Let $\ f(x,y)=xy$. Use the method of Lagrange multipliers to find the maximum and minimum values of the function f on the circle $\ x^2+y^2=1$
First we note that the function $f$ is continuous and the set $S={(x,y):x^2+y^2=1}$ is compact, hence extrema are guaranteed.

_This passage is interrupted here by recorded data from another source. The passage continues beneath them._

Chondroitin sulfate biosynthesis in Tribolium castaneum

Class: Glycan metabolism. Proteins placed by automatic annotation (unreviewed entries).

Member: protein xylosyltransferase (EC 2.4.2.26). Genes: AUGUSTUS-3.0.2_02371 (TcasGA2_TC002371, D7EJH3)
  L-seryl-[protein] + UDP-alpha-D-xylose = 3-O-(beta-D-xylosyl)-L-seryl-[protein] + UDP + H(+) [RHEA:50192]
Phytohormone action > signalling peptides > CRP (cysteine-rich-peptide) category
Oryza sativa ssp. japonica, MapMan bin assignment (PLAZA 5.0)

Identifier: 11.10.2
Parent terms: is a Phytohormone action > signalling peptides
Child terms with annotated genes: Phytohormone action > signalling peptides > CRP (cysteine-rich-peptide) category > GASA/GAST-peptide activity (10); Phytohormone action > signalling peptides > CRP (cysteine-rich-peptide) category > STIG1-peptide activity (1); Phytohormone action > signalling peptides > CRP (cysteine-rich-peptide) category > EPF/EPFL-peptide activity (16); Phytohormone action > signalling peptides > CRP (cysteine-rich-peptide) category > RALF/RALFL-peptide activity (36); Phytohormone action > signalling peptides > CRP (cysteine-rich-peptide) category > EC1-peptide activity (2)

Phytohormone action > signalling peptides > CRP (cysteine-rich-peptide) category > GASA/GAST-peptide activity (10):
LOC4333418, LOC4334189, LOC4336089, LOC4338619, LOC4338883, LOC4340712, LOC4342139, LOC4347055, LOC9267522, Os07g0592000

Phytohormone action > signalling peptides > CRP (cysteine-rich-peptide) category > STIG1-peptide activity (1):
- LOC4326764 (stigma-specific STIG1-like protein 3)

Phytohormone action > signalling peptides > CRP (cysteine-rich-peptide) category > EPF/EPFL-peptide activity (16):
LOC107277763, LOC4330905, LOC4340000, LOC4340427, LOC107278660, LOC4331706, LOC107276638, LOC4342336, LOC9271431, LOC107275690, LOC4345878, LOC107278124, LOC4330776, LOC4324345, Os11g0581700, LOC4339100

Phytohormone action > signalling peptides > CRP (cysteine-rich-peptide) category > RALF/RALFL-peptide activity (36):
- OsRALF-23
- LOC4332446 (receptor-like protein kinase HERK 1)
- LOC107278572 (protein RALF-like 33)
- LOC4326228 (rapid alkalinization factor)
- LOC4326019 (rapid alkalinization factor)
- LOC4352443 (rapid alkalinization factor)
- LOC4324079 (receptor-like protein kinase HERK 1)
- Os01g0159500
- LOC107275259 (probable receptor-like protein kinase At5g24010)
- LOC9268117 (GPI-anchored protein LLG1)
- LOC4331454 (probable receptor-like protein kinase At5g24010)
- LOC4340933 (receptor-like protein kinase HERK 1)
- LOC4330560 (GPI-anchored protein LLG1)
- LOC4329595 (GPI-anchored protein LLG1)
- LOC4342396 (probable receptor-like protein kinase At1g30570)
- LOC4338403 (receptor-like protein kinase FERONIA)
- LOC4337023 (probable receptor-like protein kinase At1g30570)
- LOC107275938 (probable receptor-like protein kinase At2g21480)
- LOC4327069 (protein RALF-like 33)
- LOC4326020 (protein RALF-like 33)
- LOC4325600 (receptor-like protein kinase FERONIA)
- LOC4346654 (GPI-anchored protein LLG1)
- OsRALF-26
- LOC4338064 (protein RALF-like 33)
- LOC4327115 (receptor-like protein kinase ANXUR1)
- Os06g0303800
- LOC4336303 (GPI-anchored protein LLG1)
- OsRALF-25
- LOC112937380 (protein RALF-like 1)
- LOC4338398 (receptor-like protein kinase FERONIA)
- LOC4338290 (receptor-like protein kinase FERONIA)
- LOC4338399 (receptor-like protein kinase FERONIA)
- LOC4330272 (rapid alkalinization factor 23)
- LOC4332743 (receptor-like protein kinase FERONIA)
- LOC4350457 (rapid alkalinization factor 23)
- LOC107276688 (probable receptor-like protein kinase At5g61350)

Phytohormone action > signalling peptides > CRP (cysteine-rich-peptide) category > EC1-peptide activity (2):
- LOC4332540 (egg cell-secreted protein 1.3)
- LOC4349877 (egg cell-secreted protein 1.2)
One subsystem of EMBL GEMs Clostridium thermobutyricum DSM 4928, a genome-scale metabolic model of Clostridium thermobutyricum DSM 4928: 8 reactions and 12 genes.
The model file names no subsystems; reactions are grouped by the subsystem or pathway that their identifiers have in BiGG, VMH, KEGG or MetaCyc.

reaction | equation | compartment | EC | gene rule | PMID
Alanine glyoxylate aminotransferase  irreversible | L-Alanine + Glyoxylate <=> Glycine + Pyruvate | cytosol | 2.6.1.44 | - | -
Glycine hydroxymethyltransferase, reversible | L-Serine + 5,6,7,8-Tetrahydrofolate <=> Glycine + H2O + 5,10-Methylenetetrahydrofolate | cytosol | 2.1.2.1 | WP_080022765.1 | -
D-serine dehydrogenase | NADP+ + D-Serine <=> 2-Aminomalonate semialdehyde + H+ + NADPH | cytosol | - | WP_080023736.1 | -
L-serine dehydrogenase | NADP+ + L-Serine <=> 2-Aminomalonate semialdehyde + H+ + NADPH | cytosol | 1.1.1.276 | WP_080023496.1 or WP_080023736.1 | -
Phosphoglycerate dehydrogenase | 3-Phospho-D-glycerate + NAD+ => 3-Phosphohydroxypyruvate + H+ + NADH | cytosol | 1.1.1.95 | WP_080021797.1 | -
Phosphoserine transaminase | 3-Phosphohydroxypyruvate + L-Glutamate => 2-Oxoglutarate + O-Phospho-L-serine | cytosol | 2.6.1.52 | WP_002596574.1 | -
Phosphoserine phosphatase (L-serine) | H2O + O-Phospho-L-serine => Phosphate + L-Serine | cytosol | 3.1.3.3 | WP_002597801.1 or WP_080023966.1 or WP_080023998.1 or WP_080024227.1 | -
L-serine deaminase | L-Serine => Ammonium + Pyruvate | cytosol | 4.3.1.19 | WP_080023419.1 or (WP_002598353.1 and WP_080022278.1) | -

Genes: WP_080023736.1, WP_080022765.1, WP_080023496.1, WP_080021797.1, WP_002596574.1, WP_002597801.1, WP_080023966.1, WP_080023998.1, WP_080024227.1, WP_080023419.1, WP_002598353.1, WP_080022278.1

Subsystem: Glycine and Serine Metabolism
Organism: Triticum aestivum
Source: MapMan bin assignment (PLAZA 5.0)

Genes assigned to this bin (4):
- LOC123160591 (protein tumorous imaginal discs, mitochondrial)
- LOC123161606 (chaperone protein dnaJ 8, chloroplastic-like)
- LOC123172870 (chaperone protein dnaJ 8, chloroplastic)
- TraesCS7B03G1113900

MapMan bin: Protein translocation > chloroplast > outer envelope TOC translocation system > regulatory factor (Toc12)
Identifier: 23.1.2.5
Parent terms: is a Protein translocation > chloroplast > outer envelope TOC translocation system
One subsystem of phaeogem Schizocladia ischiensis, a genome-scale metabolic model of Schizocladia ischiensis: 22 reactions and 21 genes.

1. 3-oxo-(11Z)-icos-11-enoyl-CoA synthase
   malonyl-CoA + oleoyl-CoA + H+ -> (11Z)-3-oxoicosa-11-enoyl-CoA + CO2 + CoA  (cytosol)
   Genes: (S_ischiensis_contig8_19608_1) or (S_ischiensis_contig24_7425_1) or (S_ischiensis_contig14_3241_1) or (S_ischiensis_contig17_4437_1) or (S_ischiensis_contig4_11913_1) or (S_ischiensis_contig1_892_1)

2. RXN-14484
   (11Z)-3-oxoicosa-11-enoyl-CoA + NADPH + H+ -> 3R-hydroxy-(11Z)-eicos-11-enoyl-CoA + NADP+  (cytosol)
   Genes: S_ischiensis_contig20_5939_1

3. RXN-14485
   3R-hydroxy-(11Z)-eicos-11-enoyl-CoA -> (2E,11Z)-icosa-2,11-dienoyl-CoA + H2O  (cytosol)
   Genes: (S_ischiensis_contig2_5302_1) or (S_ischiensis_contig33_10322_1) or (S_ischiensis_contig73_18722_1)

4. RXN-14486
   (2E,11Z)-icosa-2,11-dienoyl-CoA + NADPH + H+ -> (11Z)-icosenoyl-CoA + NADP+  (cytosol)
   Genes: S_ischiensis_contig32_10201_1

5. RXN-16158
   (11Z)-icosenoyl-CoA + a glycerolipid <-> a [glycerolipid]-(11Z)-eicosenoate + CoA  (cytosol)
   Genes: (S_ischiensis_contig14_3246_1) or (S_ischiensis_contig15_3713_1) or (S_ischiensis_contig30_9679_1) or (S_ischiensis_contig28_8621_1) or (S_ischiensis_contig32_10235_1)

6. oleoyl-CoA 12-hydroxylase
   a [glycerolipid]-(11Z)-eicosenoate + 2 a ferrocytochrome b5 + dioxygen + 2 H+ -> 2 a ferricytochrome b5 + H2O + a [glycerolipid]-lesquerolate  (cytosol)
   Genes: (S_ischiensis_contig121_2803_1) or (S_ischiensis_contig102_1732_1 and S_ischiensis_contig3_9460_1) or (S_ischiensis_contig11_2205_1)

7. RXN-14491
   a [glycerolipid]-lesquerolate + dioxygen + 2 a ferrocytochrome b5 + 2 H+ -> a [glycerolipid]-auricolate + 2 H2O + 2 a ferricytochrome b5  (cytosol)
   Genes: (S_ischiensis_contig102_1732_1 and S_ischiensis_contig3_9460_1) or (S_ischiensis_contig8_19780_1)

8. RXN-16157
   a glycerolipid + auricoloyl-CoA <-> CoA + a [glycerolipid]-auricolate  (cytosol)
   Genes: (S_ischiensis_contig15_3713_1) or (S_ischiensis_contig30_9679_1) or (S_ischiensis_contig14_3246_1) or (S_ischiensis_contig28_8621_1) or (S_ischiensis_contig32_10235_1)

9. 3-oxo-lesqueroloyl-CoA synthase
   malonyl-CoA + ricinoleoyl-CoA + H+ -> 3-oxo-lesqueroloyl-CoA + CoA + CO2  (cytosol)
   Genes: (S_ischiensis_contig8_19608_1) or (S_ischiensis_contig4_11913_1) or (S_ischiensis_contig24_7425_1) or (S_ischiensis_contig14_3241_1) or (S_ischiensis_contig1_892_1) or (S_ischiensis_contig17_4437_1)

10. 3-oxo-lesqueroloyl-CoA reductase
   3-oxo-lesqueroloyl-CoA + NADPH + H+ -> 3R-hydroxy-lesqueroloyl-CoA + NADP+  (cytosol)
   Genes: S_ischiensis_contig20_5939_1

11. 3-hydroxy-lesqueroloyl-CoA dehydratase
   3R-hydroxy-lesqueroloyl-CoA -> trans-lesqueroloyl-CoA + H2O  (cytosol)
   Genes: (S_ischiensis_contig2_5302_1) or (S_ischiensis_contig33_10322_1) or (S_ischiensis_contig73_18722_1)

12. trans-lesqueroloyl-CoA reductase
   trans-lesqueroloyl-CoA + NADPH + H+ -> lesqueroloyl-CoA + NADP+  (cytosol)
   Genes: S_ischiensis_contig32_10201_1

13. RXN-16152
   lesqueroloyl-CoA + a glycerolipid -> a [glycerolipid]-lesquerolate + CoA  (cytosol)
   Genes: (S_ischiensis_contig14_3246_1) or (S_ischiensis_contig15_3713_1) or (S_ischiensis_contig32_10235_1) or (S_ischiensis_contig30_9679_1) or (S_ischiensis_contig28_8621_1)

14. RXN-16150
   densipoloyl-CoA + a glycerolipid <-> a [glycerolipid]-densipolate + CoA  (cytosol)
   Genes: (S_ischiensis_contig14_3246_1) or (S_ischiensis_contig30_9679_1) or (S_ischiensis_contig15_3713_1) or (S_ischiensis_contig28_8621_1) or (S_ischiensis_contig32_10235_1)

15. RXN-16151
   ricinoleoyl-CoA + a glycerolipid <-> a [glycerolipid]-ricinoleate + CoA  (cytosol)
   Genes: (S_ischiensis_contig14_3246_1) or (S_ischiensis_contig15_3713_1) or (S_ischiensis_contig30_9679_1) or (S_ischiensis_contig28_8621_1) or (S_ischiensis_contig32_10235_1)

16. RXN-16149
   a [glycerolipid]-ricinoleate + dioxygen + 2 a ferrocytochrome b5 + 2 H+ -> 2 a ferricytochrome b5 + a [glycerolipid]-densipolate + 2 H2O  (cytosol)
   Genes: (S_ischiensis_contig102_1732_1 and S_ischiensis_contig3_9460_1) or (S_ischiensis_contig8_19780_1)

17. RXN-16153
   malonyl-CoA + densipoloyl-CoA + H+ -> CO2 + 3-oxoauricoloyl-CoA + CoA  (cytosol)
   Genes: (S_ischiensis_contig1_892_1) or (S_ischiensis_contig24_7425_1) or (S_ischiensis_contig17_4437_1) or (S_ischiensis_contig4_11913_1) or (S_ischiensis_contig14_3241_1) or (S_ischiensis_contig8_19608_1)

18. RXN-16154
   3-oxoauricoloyl-CoA + NADPH + H+ -> (3R)-hydroxy-auricoloyl-CoA + NADP+  (cytosol)
   Genes: S_ischiensis_contig20_5939_1

19. RXN-16155
   (3R)-hydroxy-auricoloyl-CoA -> (2E,11Z,17Z)-14R-hydroxy-icosa-11,17-trienoyl-CoA + H2O  (cytosol)
   Genes: (S_ischiensis_contig2_5302_1) or (S_ischiensis_contig33_10322_1) or (S_ischiensis_contig73_18722_1)

20. RXN-16156
   (2E,11Z,17Z)-14R-hydroxy-icosa-11,17-trienoyl-CoA + NADPH + H+ -> auricoloyl-CoA + NADP+  (cytosol)
   Genes: S_ischiensis_contig32_10201_1

21. RXN-9670
   oleoyl-CoA + a glycerolipid <-> a [glycerolipid]-oleate + CoA  (cytosol)
   Genes: (S_ischiensis_contig28_8621_1) or (S_ischiensis_contig30_9679_1) or (S_ischiensis_contig15_3713_1) or (S_ischiensis_contig14_3246_1) or (S_ischiensis_contig32_10235_1)

22. RXN-16148
   a [glycerolipid]-oleate + dioxygen + 2 a ferrocytochrome b5 + 2 H+ -> a [glycerolipid]-ricinoleate + H2O + 2 a ferricytochrome b5  (cytosol)
   Genes: (S_ischiensis_contig11_2205_1) or (S_ischiensis_contig102_1732_1 and S_ischiensis_contig3_9460_1) or (S_ischiensis_contig121_2803_1)

Genes: S_ischiensis_contig8_19608_1, S_ischiensis_contig24_7425_1, S_ischiensis_contig14_3241_1, S_ischiensis_contig17_4437_1, S_ischiensis_contig4_11913_1, S_ischiensis_contig1_892_1, S_ischiensis_contig20_5939_1, S_ischiensis_contig2_5302_1, S_ischiensis_contig33_10322_1, S_ischiensis_contig73_18722_1, S_ischiensis_contig32_10201_1, S_ischiensis_contig121_2803_1, S_ischiensis_contig102_1732_1, S_ischiensis_contig3_9460_1, S_ischiensis_contig11_2205_1, S_ischiensis_contig8_19780_1, S_ischiensis_contig14_3246_1, S_ischiensis_contig30_9679_1, S_ischiensis_contig15_3713_1, S_ischiensis_contig28_8621_1, S_ischiensis_contig32_10235_1

Subsystem: hydroxylated fatty acid biosynthesis (plants)
Target: Mtr
Organism: Mus musculus (translated from human by orthology)
Identifier: A6H5Y3
Protein name: Methionine synthase

Regulation collected from pathway and interaction resources:
1. Ar (Androgen receptor) regulates transcription of Mtr [HTRIdb; PMID 20610535]
2. Foxp3 (Forkhead box protein P3) regulates transcription of Mtr [HTRIdb; PMID 20554955]
3. Binding partners, no direction known: Mtrr [DIP, HINT; PMID 16769880, 17477549]
INTS8: predicted functional interactions
Reactome functional interaction network. Organism: Homo sapiens.

INTS8 has a predicted functional interaction (classifier score) with PPP2CA (0.88), PPP2R1A (0.88).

Using the method Lagrange multipliers, I set $\nabla f=\lambda\nabla g$, where $g(x,y)=x^2+y^2-1$. Following through the calculations, I arrived at four critical points:
$$\Big(\frac{1}{\sqrt{2}},\frac{1}{\sqrt{2}}\Big),\Big(\frac{1}{\sqrt{2}},-\frac{1}{\sqrt{2}}\Big),\Big(-\frac{1}{\sqrt{2}},\frac{1}{\sqrt{2}}\Big),\Big(-\frac{1}{\sqrt{2}},-\frac{1}{\sqrt{2}}\Big)$$
Substituting these points into the function $f$, I obtained a maximum at
$$\Big(\pm\frac{1}{\sqrt{2}},\pm\frac{1}{\sqrt{2}}\Big)=\frac{1}{2}$$
and a minimum at
$$\Big(\pm\frac{1}{\sqrt{2}},\mp\frac{1}{\sqrt{2}}\Big)=-\frac{1}{2}$$
My question is, how do we now find the absolute maximum and absolute minimum of the function $f$ on the unit disc $x^2+y^2\leq 1$?
My attempt so far:
We want to find all the critical points. So to find stationary points, we set
$$\nabla f=\vec{0}$$
Solving this, we find that $(0,0)$ is a stationary point.
So, $f(0,0)=0$.
Hence the absolute maximum is $\frac{1}{2}$ and the absolute minimum is $-\frac{1}{2}$, as these are all the critical points of $f$.
This does not sit well with me, as I am unsure of my working/logic. Can this be improved on?
Best Answer
You have the minimization optimization problem of the function $f(x,y) = xy$ over the space $S= \{ (x,y) \in \mathbb R^2 : x^2 + y^2 = 1\}$. A known way to deal with Lagrange multipliers is by the Kuhn-Tucker Lagrange method.
First of all, observe that $f(x,y)$ is continuous and smooth and that the space $S$ is compact. Thus, this means that there exists a minimum $(\bar{x},\bar{y})$ for $f(x,y)$ in $S$.
By the Kuhn-Tucker Lagrange method, we yield :
$$f_0(x,y) = xy, \; \; f_1(x,y)= x^2+y^2-1$$
and then the K.T.L. system :
$$\begin{cases} \nabla f_0 + \lambda_1\nabla f_1 = 0 \\ \lambda_1 f_1 =0 \end{cases} \Rightarrow \begin{cases} \begin{bmatrix} y \\ x \end{bmatrix} + \lambda_1\begin{bmatrix} 2x \\ 2y \end{bmatrix} =0 \\ \lambda_1(x^2 + y^2 -1) \;= 0\end{cases} $$
Check cases for $\lambda_1 = 0$ and $\lambda_1 >0$ and then you'll yield the same results. (Maximum is given for applying the same method for $-f(x,y)$ or simply you yield the same points as you did.
Now, if there existed another minimum or maximum, it should satisfy the K.T.L. problem. Since no other point satisfies it, these are all the minimums and maximums. Observing that you have two possible minimum and maximum points (since the values are equal) for $f(x,y)$ over $S$, this means that you have a total maximum and minimum at both of the points each time.